Mistry—who has been criticized for his handling of the group’s dispute with DoCoMo, its Japanese joint venture partner in telecom—stopped just short of questioning the legality of the deal by saying “the original structure of the transaction raises several questions about its appropriateness from a commercial or prudential perspective within the then prevailing Indian legal framework”.
He raked up the acquisition of the Searock property in Mumbai “at a highly inflated price and housed in an off-balance sheet structure”; later, almost its entire net worth to be written down.
Mistry even suggested that Tata Sons had exposed itself to the risk of violating insider trading regulations when at a board meeting, Tata Trusts representatives Nitin Nohria and Vijay Singh stepped out for almost an hour—while the other members waited—to “obtain instructions from Mr Tata”.
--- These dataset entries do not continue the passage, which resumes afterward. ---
bin_067 (David-Lee86/min-com-choc): PWY-8279
Organism: an organism or community that the file does not name
29 reactions and 10 genes.

reaction | equation | compartment | EC | gene rule | PMID
acetoacetyl-[acyl-carrier protein] reductase | an acetoacetyl-[acp] + NADPH + H+ → a (3R)-3-hydroxybutanoyl-[acp] + NADP+ | cytosol | - | (bin_067_contig16_4092_4271_+) or (bin_067_contig16_3787_4014_+) or (bin_067_contig16_3487_3699_+) or (bin_067_contig4_402030_402416_-) or (bin_067_contig4_41203_41934_+) or (bin_067_contig45_146600_147325_+) | -
(3R)-3-hydroxybutanoyl-[acyl-carrier-protein] hydratase | a (3R)-3-hydroxybutanoyl-[acp] → H2O + a (2E)-but-2-enoyl-[acp] | cytosol | - | (bin_067_contig4_43647_44072_+) or (bin_067_contig4_38017_38205_+) | -
crotonyl-[acyl-carrier protein] reductase (NADP) | a (2E)-but-2-enoyl-[acp] + NADPH + H+ → a butanoyl-[acp] + NADP+ | cytosol | - | bin_067_contig4_47106_47900_+ | -
3-oxo-hexanoyl-[acyl-carrier protein] synthase | a butanoyl-[acp] + a malonyl-[acp] + H+ → a 3-oxohexanoyl-[acp] + CO2 + a soluble [acyl-carrier protein] | cytosol | - | bin_067_contig4_41947_43182_+ | -
3-hydroxyhexanoyl-[acyl-carrier protein] reductase | a 3-oxohexanoyl-[acp] + NADPH + H+ → a (3R)-3-hydroxyhexanoyl-[acp] + NADP+ | cytosol | - | (bin_067_contig16_4092_4271_+) or (bin_067_contig16_3787_4014_+) or (bin_067_contig16_3487_3699_+) or (bin_067_contig4_402030_402416_-) or (bin_067_contig4_41203_41934_+) or (bin_067_contig45_146600_147325_+) | -
(3R)-3-Hydroxybutanoyl-[acyl-carrier-protein] hydro-lyase | a (3R)-3-hydroxyhexanoyl-[acp] → a (2E)-hex-2-enoyl-[acp] + H2O | cytosol | - | (bin_067_contig4_43647_44072_+) or (bin_067_contig4_38017_38205_+) | -
trans hex-2-enoyl-[acp] reductase | a (2E)-hex-2-enoyl-[acp] + NADPH + H+ → a hexanoyl-[acp] + NADP+ | cytosol | - | bin_067_contig4_47106_47900_+ | -
3-oxo-octanoyl-[acyl-carrier protein] synthase | a hexanoyl-[acp] + a malonyl-[acp] + H+ → a 3-oxooctanoyl-[acp] + CO2 + a soluble [acyl-carrier protein] | cytosol | - | bin_067_contig4_41947_43182_+ | -
3-oxo-octanoyl-[acyl-carrier protein] reductase | a 3-oxooctanoyl-[acp] + NADPH + H+ → a (3R)-3-hydroxyoctanoyl-[acp] + NADP+ | cytosol | - | (bin_067_contig16_4092_4271_+) or (bin_067_contig16_3787_4014_+) or (bin_067_contig16_3487_3699_+) or (bin_067_contig4_402030_402416_-) or (bin_067_contig4_41203_41934_+) or (bin_067_contig45_146600_147325_+) | -
(3R)-3-hydroxyoctanoyl-[acyl-carrier protein] hydro-lyase (oct-2-enoyl-[acyl-carrier protein]-forming) | a (3R)-3-hydroxyoctanoyl-[acp] → a (2E)-oct-2-enoyl-[acp] + H2O | cytosol | - | (bin_067_contig4_43647_44072_+) or (bin_067_contig4_38017_38205_+) | -
trans oct-2-enoyl-[acyl-carrier protein] reductase | a (2E)-oct-2-enoyl-[acp] + NADPH + H+ → an octanoyl-[acp] + NADP+ | cytosol | - | bin_067_contig4_47106_47900_+ | -
3-oxo-decanoyl-[acyl-carrier protein] synthase | an octanoyl-[acp] + a malonyl-[acp] + H+ → a 3-oxodecanoyl-[acp] + CO2 + a soluble [acyl-carrier protein] | cytosol | - | bin_067_contig4_41947_43182_+ | -
3-oxo-decanoyl-[acyl-carrier protein] reductase | a 3-oxodecanoyl-[acp] + NADPH + H+ → a (3R)-3-hydroxydecanoyl-[acp] + NADP+ | cytosol | - | (bin_067_contig16_4092_4271_+) or (bin_067_contig16_3787_4014_+) or (bin_067_contig16_3487_3699_+) or (bin_067_contig4_402030_402416_-) or (bin_067_contig4_41203_41934_+) or (bin_067_contig45_146600_147325_+) | -
(3R)-3-hydroxydecanoyl-[acyl-carrier protein] hydro-lyase | a (3R)-3-hydroxydecanoyl-[acp] → a (2E)-dec-2-enoyl-[acp] + H2O | cytosol | - | (bin_067_contig4_43647_44072_+) or (bin_067_contig4_38017_38205_+) | -
trans-Δ2-decenoyl-[acp]reductase | a (2E)-dec-2-enoyl-[acp] + NADPH + H+ → a decanoyl-[acp] + NADP+ | cytosol | - | bin_067_contig4_47106_47900_+ | -
3-oxo-dodecanoyl-[acyl-carrier protein] synthase | a decanoyl-[acp] + a malonyl-[acp] + H+ → a 3-oxododecanoyl-[acp] + CO2 + a soluble [acyl-carrier protein] | cytosol | - | bin_067_contig4_41947_43182_+ | -
3-oxo-dodecanoyl-[acyl-carrier protein] reductase | a 3-oxododecanoyl-[acp] + NADPH + H+ → a (3R)-3-hydroxydodecanoyl-[acp] + NADP+ | cytosol | - | (bin_067_contig16_4092_4271_+) or (bin_067_contig16_3787_4014_+) or (bin_067_contig16_3487_3699_+) or (bin_067_contig4_402030_402416_-) or (bin_067_contig4_41203_41934_+) or (bin_067_contig45_146600_147325_+) | -
(3R)-3-Hydroxybutanoyl-[acyl-carrier-protein] hydro-lyase | a (3R)-3-hydroxydodecanoyl-[acp] → a (2E)-dodec-2-enoyl-[acp] + H2O | cytosol | - | (bin_067_contig4_43647_44072_+) or (bin_067_contig4_38017_38205_+) | -
trans dodec-2-enoyl-[acyl-carrier protein] reductase | a (2E)-dodec-2-enoyl-[acp] + NADPH + H+ → a dodecanoyl-[acp] + NADP+ | cytosol | - | bin_067_contig4_47106_47900_+ | -
dodecanoyl-[acyl-carrier-protein]:malonyl-[acyl-carrier-protein] | a dodecanoyl-[acp] + a malonyl-[acp] + H+ → a 3-oxotetradecanoyl-[acp] + CO2 + a soluble [acyl-carrier protein] | cytosol | - | bin_067_contig4_41947_43182_+ | -
3-oxo-meristoyl-[acyl-carrier protein] reductase | a 3-oxotetradecanoyl-[acp] + NADPH + H+ → a (3R)-3-hydroxytetradecanoyl-[acp] + NADP+ | cytosol | - | (bin_067_contig16_4092_4271_+) or (bin_067_contig16_3787_4014_+) or (bin_067_contig16_3487_3699_+) or (bin_067_contig4_402030_402416_-) or (bin_067_contig4_41203_41934_+) or (bin_067_contig45_146600_147325_+) | -
(3R)-3-Hydroxypalmitoyl-[acyl-carrier-protein] hydro-lyase | a (3R)-3-hydroxytetradecanoyl-[acp] → a (2E)-tetradec-2-enoyl-[acp] + H2O | cytosol | - | (bin_067_contig4_43647_44072_+) or (bin_067_contig4_38017_38205_+) | -
trans tetradec-2-enoyl-[acyl-carrier-protein] reductase | a (2E)-tetradec-2-enoyl-[acp] + NADPH + H+ → a myristoyl-[acp] + NADP+ | cytosol | - | bin_067_contig4_47106_47900_+ | -
3-oxo-palmitoyl-[acyl-carrier protein] synthase | a myristoyl-[acp] + a malonyl-[acp] + H+ → a 3-oxohexadecanoyl-[acp] + CO2 + a soluble [acyl-carrier protein] | cytosol | - | bin_067_contig4_41947_43182_+ | -
3-oxo-palmitoyl-[acyl-carrier protein] reductase | a 3-oxohexadecanoyl-[acp] + NADPH + H+ → a (3R)-3-hydroxyhexadecanoyl-[acp] + NADP+ | cytosol | - | (bin_067_contig16_4092_4271_+) or (bin_067_contig16_3787_4014_+) or (bin_067_contig16_3487_3699_+) or (bin_067_contig4_402030_402416_-) or (bin_067_contig4_41203_41934_+) or (bin_067_contig45_146600_147325_+) | -
(3R)-3-hydroxypalmitoyl-[acyl-carrier protein] hydro-lyase (hexadec-2-enoyl-[acyl-carrier protein]-forming) | a (3R)-3-hydroxyhexadecanoyl-[acp] → H2O + a (2E)-hexadec-2-enoyl-[acp] | cytosol | - | (bin_067_contig4_43647_44072_+) or (bin_067_contig4_38017_38205_+) | -
trans hexadecenoyl-[acp] reductase (NADPH, B-specific) | a (2E)-hexadec-2-enoyl-[acp] + NADPH + H+ → a palmitoyl-[acp] + NADP+ | cytosol | - | bin_067_contig4_47106_47900_+ | -
fatty-acyl-ACP hydrolase | a palmitoyl-[acp] + H2O → palmitate + a soluble [acyl-carrier protein] + H+ | cytosol | - | - | -
Palmitate:CoA ligase (AMP-forming) | palmitate + coenzyme A + ATP → palmitoyl-CoA + diphosphate + AMP | cytosol | - | - | -

Genes: bin_067_contig4_47106_47900_+, bin_067_contig16_4092_4271_+, bin_067_contig16_3787_4014_+, bin_067_contig16_3487_3699_+, bin_067_contig4_402030_402416_-, bin_067_contig4_41203_41934_+, bin_067_contig45_146600_147325_+, bin_067_contig4_41947_43182_+, bin_067_contig4_43647_44072_+, bin_067_contig4_38017_38205_+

Above and beyond his various charges, Mistry appeared to question the very cornerstone of Ratan Tata’s years-long strategy to drive the group’s global presence through acquisitions such as Corus and JLR. “As is public knowledge, the foreign acquisition strategy, with the exceptions of JLF and Tetley, had left a large debt overhang,” he said, referring in particular to the group’s European steel business and overseas hotels, which had to be sold at a loss.
Clearly, the trigger for Mistry’s stinging attack on Tata and Tata Sons directors is his dismissal as chairman. And his letter starts by acknowledging as much: “I was shocked beyond words at the happenings at the board meeting of October 24, 2016. Apart from the invalidity and illegality of the business that was conducted, I have to say that the board of directors has not covered itself with glory. To ‘replace’ your chairman without so much as a word of explanation and without affording him an opportunity of defending himself in a summary manner must be unique in the annals of corporate history.” (Our sister publication, The Economic Times, was the first to report this.)
He goes on to detail how after being promised a “free hand”, the articles of association of the holding company were changed, “alternative power centres without any formal responsibility” were created, and his freedom to turn around the group was “severely constrained”—all of which resulted in “dysfunctional governance” and reduced him to the position of “lame-duck chairman”.
Rejecting the charge of non-performance, he pointed out that the nomination and remuneration committee had “only recently lauded and commended my performance”.
A Tata Sons spokesman declined to respond on the contents of Mistry’s mail.